季祠把手里削好皮的苹果递给他,问,“你怎么知道吴于健一定会动手?”
苏泽笑着接过来,说,“吴于健敢用刀片直接划我的眼睛,就说明他做事不考虑后果,我只是打了他一巴掌,他就起了杀心,说明他残暴至极,这种人在知道自己被背叛了之后,怎么会不下死手?”
季祠挑眉,问,“范文轩的事完了,那吴于健呢?”
苏泽笑了笑,说,“不是还有王翰吗,他妈妈如果知道了吴于健有她中考泄题的证据,你觉得她会怎么做?她才三四十,能爬到这个位置可不简单,而且,她有一对耳环,看着就价值不菲,就这么平平常常的带出来,要么就是不识货,要么就是见多了不在乎,她可不像前者。”
季祠难得的笑了笑,说,“那就再等等吧。”
苏泽睡了午觉之后去看望范文轩,范文轩脸肿的厉害,躺在床上不能动弹,只能眼神不善的看着苏泽。
苏泽挑眉,跟他父母寒暄了几句之后提出想跟范文轩单独聊聊。
范文轩声音嘶哑的说可以。
等他父母关上门之后,苏泽才好心情的笑了笑,问,“想报仇吗?合作吗?”
范文轩大概也是顾不上这么多了,苏泽提出要陈文淑中考泄题的证据之后,范文轩直接告诉他手机密码,让他把视频拷贝走了。
下午医院果然来了个重伤患者,听说是出了车祸,季祠听见消息后就去看了一眼,急诊室门口一对夫妻抱头痛哭,嘴里喊着“我的儿啊”“于健啊”。
季祠不动声色的离开,回去告诉苏泽,后者听见消息,讶异的说,“我可没想到她会下这么重的手。”
季祠思索了片刻,说,“范文轩今天能这么轻而易举的卖了吴于健,你也是一样。”
“我知道,”苏泽笑了笑,一派天真的说,“录音我已经发给陆伯伯了,嗯,怎么说我爷爷也是陆伯伯的救命恩人,陆伯伯也是个市长,牢应该不会少坐吧?”

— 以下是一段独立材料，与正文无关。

# vacuole fusion, non-autophagic

Organism: Mus musculus
Source: Gene Ontology annotations
Aspect: biological process
Evidence codes: IBA biological aspect of ancestor; IMP mutant phenotype

The fusion of two vacuole membranes to form a single vacuole.

Genes annotated directly (3):
- Vps16 (VSP16 CORVET/HOPS core subunit): involved in, IBA
- Ykt6 (YKT6 v-SNARE homolog (S. cerevisiae)): involved in, IBA
- Hid1 (HID1 domain containing): acts upstream of or within, IMP (occurs in secretory granule) PMID:27751232

Identifier: GO:0042144
Synonyms: homotypic vacuole fusion; homotypic vacuole fusion (non-autophagic); homotypic vacuole fusion, non-autophagic; vacuole fusion (non-autophagic)
Parent terms: is a vacuole fusion
Organism: Homo sapiens
Source: Probes & Drugs

Targets (21):
- ADORA3 (adenosine A3 receptor): biochemical pActivity 4.74
- AR (androgen receptor): biochemical pActivity 6.01
- DNAB: biochemical pActivity 5.3
- FFP: biochemical pActivity 4.3
- FTL (ferritin light chain): biochemical pActivity 4.7
- HIF1A (hypoxia inducible factor 1 subunit alpha): biochemical pActivity 5.4
- HTT (huntingtin): biochemical pActivity 5.0
- KMT2A (lysine methyltransferase 2A): biochemical pActivity 4.95
- LMNA (lamin A/C): biochemical pActivity 4.7
- MAPT (microtubule associated protein tau): biochemical pActivity 4.95
- MEN1 (menin 1): biochemical pActivity 4.95
- MLNR (motilin receptor): biochemical pActivity 4.55
- NPSR1 (neuropeptide S receptor 1): biochemical pActivity 5.0
- NR1I2 (nuclear receptor subfamily 1 group I member 2): biochemical pActivity 5.77
- NR3C1 (nuclear receptor subfamily 3 group C member 1): biochemical pActivity 8.15
- PDE3A (phosphodiesterase 3A): biochemical pActivity 4.52
- PDE4D (phosphodiesterase 4D): biochemical pActivity 4.6
- PGR (progesterone receptor): agonist; biochemical pActivity 8.52; drug target
- RAD51 (RAD51 recombinase): biochemical pActivity 5.31
- RORC (RAR related orphan receptor C): biochemical pActivity 4.45
- SLC6A3 (solute carrier family 6 member 3): biochemical pActivity 4.67

Compound: HYDROXYPROGESTERONE CAPROATE
MGAT2 (Homo sapiens): relations recorded in MSigDB transcription factor motif sets

MGAT2 has its expression controlled by E2F1; ELK1; GTF3A; IRF1; SP1; XBP1; ZEB1.
cellular response to desipramine
Rattus norvegicus, Gene Ontology annotations

Any process that results in a change in state or activity of a cell (in terms of movement, secretion, enzyme production, gene expression, etc.) as a result of a desipramine stimulus.

Identifier: GO:1904308
Parent terms: is a cellular response to nitrogen compound; is a response to desipramine
Aspect: biological process
Evidence codes: IEP expression pattern

Genes annotated directly (1):
- Ppp1r15a (protein phosphatase 1, regulatory subunit 15A): involved in, IEP PMID:20549303
# Serine biosynthesis

Organism: Homo sapiens
Source: miEAA, miRPathDB Reactome mature

microRNAs (2):
hsa-miR-296-3p, hsa-miR-145-5p
Curated Gene Ontology annotations of one organism
Evidence codes: ISS sequence or structural similarity

mitochondrial inner membrane (cellular component, GO:0005743)
- MT-CYB (Cytochrome b): located in, ISS

Organism: Micronycteris brosseti
Organism: Homo sapiens
Source: ChEA3, Enrichr query co-occurrence library
Content: the 300 genes that most often appear with the factor in gene lists submitted for enrichment analysis

Co-occurring genes (298):
PXDN, DPYSL2, LRIG1, EGR1, BHLHE40, SERPINB8, CACNA1A, FOS, AURKB, NCOA3, PTP4A3, DUSP6, THBS1, LPAR1, PLPPR3, CPE, DCLK1, MLF2, NTRK2, FZD9, CADM1, IRS2, DLEC1, PKN1, KCNMA1,
ENC1, DUSP4, CDH2, HOOK1, CEMIP, PRNP, IGFBP5, METAP2, SOX4, CXCL10, ID2, KIF5C, CHD6, CYFIP2, CDKN1A, FGFR2, HOOK2, CELSR1, KIF1A, KIT, GPM6B, ADCY1, SERPINE2, COL5A1, JUN,
HTRA1, MEF2C, CCN2, EGR2, CXXC1, COL1A1, DDR2, DDIT4, DPYSL3, IGFBP3, PCDH9, SGK1, ENPP2, MAP1B, TIMP3, PTN, ALCAM, ITM2C, PLPP3, FN1, DUSP12, ANK3, NRCAM, TIMP2, CHEK2,
EFNB2, TSPAN7, SORBS2, HHAT, PCDHB16, EPAS1, PBX1, MEST, CDH11, ATF3, CCND1, PTGS2, CAMK2N1, BASP1, CYP1B1, SMAD3, SOCS2, SMIM29, TGFB2, ITGB8, LEF1, PTPRZ1, NAV2, PLK2, LIMCH1,
CD44, MRTFA, RTN1, EPHA4, MEIS2, MYLK, ATP1B1, KLF4, NCAM1, RGS2, SULF2, ADM, GDF15, BCL2, MYC, NFIB, SPOCK1, FANCA, PMEPA1, NCALD, CCN1, VCAN, ALDH1A3, SLC7A11, ADGRG1,
KALRN, AKAP12, TENM4, PTPRF, SEMA3C, PSD3, EFEMP1, ARL4C, RND3, GNAO1, NDRG4, RORA, TNC, CXCL12, PRSS23, SEMA5A, TRIM2, DDAH1, TNS3, SLC1A3, GAS7, GLI2, SLC1A2, NUAK1, CCL2,
IER3, SULF1, AFF3, ETV1, TRIB2, ANK2, PDE4B, CNTN1, EGFR, NFIA, PLAT, SORL1, ADAMTS1, CTNND2, NELL2, PDPK1, SOX5, ID3, SERPINE1, COL4A1, PLCB1, CKB, GPNMB, PCDH7, NR2F2,
MMP2, TCF7L2, TOX, FGFR1, PHLDA1, NR2F1, FHOD3, EPHB2, EMP1, MYO10, EGR3, TGFBI, SYT1, TMTC1, CLU, NREP, ANK1, LPL, FLRT2, EDNRB, MATN2, OLFM1, PODXL, EDN1, SLIT2,
APP, RCAN2, SEMA6D, PPP2R2C, MAFB, VIM, IGF1R, ABAT, NRP1, SOX9, NBEA, TPM1, MYH10, ROBO1, GPRC5B, CTDSP2, ABCA1, CHST11, SOX11, MME, FAT1, COL12A1, PTPRD, CADPS2, ETS1,
KCTD12, SELENOP, MAF, GJA1, SNAP25, LGALS12, NDRG1, INHBA, FADS1, CCND2, GRB10, RAI14, CEBPD, UCHL1, SRGAP3, SYT11, NEDD4L, AUTS2, MICAL2, CHN1, FBN1, ID4, PTPRN2, CELF2, MGLL,
COL4A2, STC2, NPPC, SFRP1, FHL2, FXYD6, GATD3, CXCR4, SYTL2, EEF1A2, SORT1, NR4A2, TNIK, NPRL3, IGFBP2, NPTX2, NRG1, ARID5B, PLA2G4A, MN1, NR4A3, CNTNAP2, BCL11A, TUBB2B, FST,
DKK3, RGS4, NFIX, GLI3, STXBP1, MARCKSL1, WNT5A, STMN1, RAP1GAP2, TSC22D1, DUSP5, PDGFC, PLXNA1, TRIB3, CDK6, NEDD9, CTTNBP2, APOE, GPM6A, NMNAT2, ZBTB16, CORO2B, UNC5B

Transcription factor: ARNT2 (aryl hydrocarbon receptor nuclear translocator 2)
Organism: Mus musculus
Source: MSigDB 2026.2.Mm, Mammalian Phenotype Ontology

Members (9):
- Ifitm5 (interferon induced transmembrane protein 5)
- Ano6 (anoctamin 6)
- Islr (immunoglobulin superfamily containing leucine-rich repeat)
- Dmp1 (dentin matrix protein 1)
- Snx10 (sorting nexin 10)
- Ly6a (lymphocyte antigen 6 family member A)
- Naca (nascent polypeptide-associated complex alpha polypeptide)
- Dpp3 (dipeptidylpeptidase 3)
- Vdr (vitamin D (1,25-dihydroxyvitamin D3) receptor)

Set: MP_ABNORMAL_OSTEOID_VOLUME
any anomaly in the amount of space occupied by newly formed organic bone matrix secreted by osteoblasts
Exact source: MP:0010925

果然第二天市里的警察局就接手了这件事,范文轩和吴于健因为是未成年,等伤好一点了再去少管所,成年了再去监狱,学是上不成了,虽然没判多久,但出来也没什么用了,陈文淑因为中考泄题被停职调查,一时间有关于她滥用职权,殴打学生等事也都被爆了出去,还上了当地的新闻。
苏泽在医院又躺了几天之后就出院了,看他没事,季祠也就回了H市。
为了庆祝苏泽出院,苏母特意邀请时欢来家里吃晚饭,时欢不好拒绝也就同意了。
时欢到的时候时间还早,饭还没做好,苏母就让她上楼去找苏泽玩,时欢敲了好几下门都没人应,门没锁,时欢就直接进去了。
房间里意外的很花哨,墙上画着鲜艳的涂鸦小人,书柜上,床头上贴着各式各样的贴纸,床单是大脸猴的。
卫生间里传来一阵水声,苏泽应该是在洗澡,时欢看了看书柜,里面有很多物理资料,还有一些世界名著。
时欢随意的抽出一本翻了翻,是一本《三字经》,里面夹着很多纸,上面的字迹一笔一划,工整的很,应该是苏泽小时候练字用的,时欢做贼似的取下一张折好放进口袋里,连忙把书放回去。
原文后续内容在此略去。